Walking the line: creating a reading/writing path

So… still thinking about the connections between images and reading and writing. Kress (2006) discusses shifts in power as we become (re)producers of multimodal texts and he explores differences in the reading paths created as we move between closed densely printed pages and new media representations. Look at Dusty Boots Line (1988) by Richard Long. A straight line in the landscape. A simple scuff from A to B which could be anywhere or nowhere. I’m conscious that I can present texts to be read in this decontextualised and linear way.

Kress describes the creation of  ‘open paths’ in new media. I wondered whether we can encourage students to produce ‘open path’ texts in order to offer a way into their reading of the densely printed page. We need to be able to shift between reading both text types but perhaps I can encourage students to make more conscious use of images. 

Shirley Brice Heath ‘Seeing our Way into Learning’ is an interesting read and I may have referred to this paper in earlier postings. I keep coming back to it because it offers some compelling arguments about the relationship between images, text and the development of thought processes. It made me think about how I can encourage my students to read. She says:

…it would seem that seeing and attending to specific features of perceived images engage us in calling up information we have stored through prior experience and can now recall and recount verbally.

In the gallery incident referred to in the previous posting, the engagement with the visual experience appeared to enable an enhanced connection with the theoretical text. Reading and talking about the text prior to the visual experience appeared to prime the observation – students got more out of the gallery experience but also appeared to have a better understanding of the text because there were connections with their lived experience. Students appeared to be participating in ‘collaborative theory building’ but importantly Brice Heath talks about creating the visual as well as reading images.

In ‘seeing and attending to…’ Brice Heath appears to be referring to observation – looking with intent. Engaging students with images still potentially positions them as receivers. We can’t just include any old image with text and imagine that this might create richer conditions for reading (I’m mentally scarred by the proliferation of over literal poorly produced clip art images). Enabling students to produce images in relation to texts appears to have potential. Sanders (2007) details a project where students produced photographs of their observations. The extent to which focused observation is connected with the development of critical capacities is usefully explored here in that it enables students to make connections with their own ‘life worlds’. Sanders also makes the distinction between a descriptive use of images and ways of enabling students to develop ‘skilful observation and reflection: to encourage critical thinking’ in geography. Of course this is a subject that demands an engagement with the environment and it may be less clear on how connections might be made in other disciplines.

 

 

Brice  Heath S. (2000) ‘Seeing our Way into Learning’ Cambridge Journal of Education 30:1 p121-132.

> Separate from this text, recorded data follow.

Paper: PMC10511385
Gene lists read by software from the paper's tables and supplementary files (Rummagene). Names were converted to human gene symbols, whatever the organism studied; row order is not kept.

Column: 40792_2023_Article_1751.nxml--Gene_Symbol
Caption: Uniquely mapped reads were approximately 45 million (88%), 64 million (87%), and 49 million (9**1**)  Comparison of gene expression between FL-HCC and young HCCFL-HCC(n=5)VCANCCDC80NTSPCSK1AKAP12TFCOL1A2COL1A1COL3A1CRPSLC16A14DCNEPHX1PLA2G2ACTHTMEM45ALUMOATF2RARRES2SERPIND1KRT7APOA2MUC13TATAHSGHPDSCDSDSSERPINC1APOETTRGSTA1APOA1FABP1
Genes (35): VCAN, LUM, RARRES2, EPHX1, HPD, SERPINC1, OAT, SDS, PLA2G2A, NTS, CCDC80, COL1A2, CTH, APOE, TTR, PCSK1, AKAP12, COL3A1, APOA2, TAT, SCD, AHSG, SERPIND1, MUC13, APOA1, FABP1, F2, DCN, CRP, SLC16A14, KRT7, GSTA1, TMEM45A, COL1A1, TF
Column: cm9-137-1603-s001.xls-Supplementary_Table_5-Unnamed_10
Genes (368): TOR1AIP2, RIGI, NKRF, STAT1, KCNN3, P2RX4, COMMD7, ARG1, BHLHA15, BPI, PLCH2, CDH23, LRRC75A, CRISP2, ARHGAP18, CBS, SLAMF8, MTO1, LTF, PLA2G15, TNK1, DTX1, PMP22, KLF8, MBOAT2, ABI3, GPX3, GEN1, NEURL1B, POLQ, H2AC18, EGFL8, RNASE1, P2RX7, HHIP, DEFA3, ARHGEF5, TCF7L2, C1QA, C21orf58, SPIB, TBC1D16, PGLYRP1, CIAO2A, CTSC, LIAT1, ERG, JCAD, MAD1L1, LAP3, ICAM2, SMIM24, FCER1A, CDCA7L, BCL7A, CHIT1, DPYD, NCOR2, CXCL10, TFF3, ASTL, RAG2, ADRA2B, CLC, GBP4, SH3BP2, USP11, SNTB2, MGLL, TXNIP, IFIT1B, ZNF441, SECTM1, KCNQ5, PRSS57, OAS3, ALPL, RAB27B, CYP4F3, TONSL, PKD2L1, LCN2, POLR2D, ST3GAL5, CLEC17A, NPIPA3, INPP1, IGLL5, ITPKB, IFITM1, REV3L, GAS6, TCL1A, CEACAM6, MYCBP, SUV39H1, FAM193B, RIPOR2, NBPF14, MRC2, ARMC9, CEACAM8, HCAR3, PABPC1L, MAFB, SLAMF7, SPTA1, FCGR3A, TBKBP1, SELENBP1, GUCY1B1, RFC4, ORM1, HTRA1, OAS1, BEX1, FBXO6, IGLL1, TADA3, IFIT1, BCL11B, BMX, ZAP70, WDFY4, ADGRG3, GFI1, GATA3, EXOC3L1, RGL1, PSMA4, VMA22, FKBP5, DCHS1, ETV7, TUBA1A, FRMD3, MCM7, YPEL2, MIB2, PRR5L, ARL6IP5, IFIH1, GINS3, CSF3R, CEACAM1, ABHD5, ACSL6, DEFA4, TUT4, ZMAT3, CTSS, SP110, LILRB1, IRAG2, EPB42, CLEC2B, H2BC5, SDC1, CSK, MMP8, DHCR24, ARAP2, CYP4F22, IDI1, SLC25A29, MSMO1, ZNF469, H2AC19, CROCC, H2BC21, CD34, FBLN2, WDR6, BMAL2, TRPM4, MTHFD2, TWF1, CRISP3, NID1, C1QB, CCDC32, CCSER1, PRMT9, OLFML2B, ACP2, GYPB, ANKRD29, ADAP2, ADA, RNF141, SERPING1, TMEM8B, GPR157, PUDP, SMCO4, PRRT4, PTPN22, ANXA3, GIMAP5, CYB561, RHOC, CIT, FCHO2, CCL22, SORT1, LOC102723407, SCIMP, SLPI, RAB39A, CTSG, EGF, RHOA, DLG3, M6PR, GIMAP6, BRD8, MDC1, PRDM8, SASH1, H2AC6, CEP89, DEFA1B, KBTBD11, PKHD1L1, ELANE, NUCB2, MRPL52, HBB, PAX5, HBM, DHCR7, FMNL2, BCL2L15, PSAP, PRTN3, DNAJA4, FCGR1A, FN3K, SIAE, PRSS53, USP43, PARP12, SPNS3, KLRB1, RNF207, CAMK4, SCARB2, HTRA3, CALML4, CYGB, PLXNC1, GNG10, ARPP21, SLC14A1, ZEB1, EPSTI1, GNGT2, CTSL, DENND5B, CD5, LCP1, IGSF6, H1-2, SGTB, CALD1, TMEM217, SELENOM, PCOLCE2, PTGER2, MAMLD1, IKZF1, CASP5, VPREB1, LST1, DNASE2, PLEKHO2, ZCRB1, SPOCK2, SNAI3, SIGLEC10, CASP7, IFITM2, COL9A2, FRZB, TRPC6, FCRL1, NEGR1, IFITM3, CDK2, TNIP2, SOCS2, CAMK1, SH2D2A, SERPINB10, QTGAL, CSF2RB, LAIR1, RCN1, FNDC5, CFAP44, PIK3AP1, TCN2, MPND, AZU1, VAMP5, TAP1, SGF29, UHRF1, GDPD5, SLC31A2, ESPN, CD3E, NFATC2, DNTT, RAB15, APOL1, GSTM1, PTP4A3, NEURL1, ABCA13, APOL6, NCF1, CLU, NPIPB3, GRAP, FCGR3B, B2M, CCR1, CXCR3, MAT2A, CAMP, CEP126, PADI4, CDK5RAP2, AGO2, ACRBP, EPS8, CDKN1C, AKAP12, AEBP1, EPOR, RRAS, CYTH4, CEBPE, RFPL4AL1, LEF1, GPRC5D, TSPO2, UBE2L6, CHI3L1, ZNF83, CXCL9, TCN1, NTAN1, CALHM6, CST7, FARP2, MYB, C1GALT1C1, MPO, FYB1, DSC2, CACNA2D3, TMPRSS9, FBLN5, VNN1, MTSS1, C2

Kress, G. (2003) Literacy in the New Media Age

Sanders, R. (2007) Developing Geographers through Photography: Enlarging Concepts’ Journal of Geography in Higher Education 31:1 p. 181-195.

 

Connecting reading, writing and visuality:The Vital Illusion

I was working with some Year 3 students this week at Liverpool Tate. We’ve been reading Baudrillard and Lyotard both of which we’ve found Very’ard. Looking at the Nam June Paik exhibition seemed to really help some of us make sense of the reading. For example, we had been reading about relationships between the real and the virtual… the connect and disconnect between signs (texts, images and spaces) and their meanings. Last week in the seminar we were looking at Baudrillard (2000) The Vital Illusion where he explores ‘The Murder of the Real’:

‘In our virtual world, the question of the Real, of the referent, of the subject and its object, can no longer even be posed’ (p62)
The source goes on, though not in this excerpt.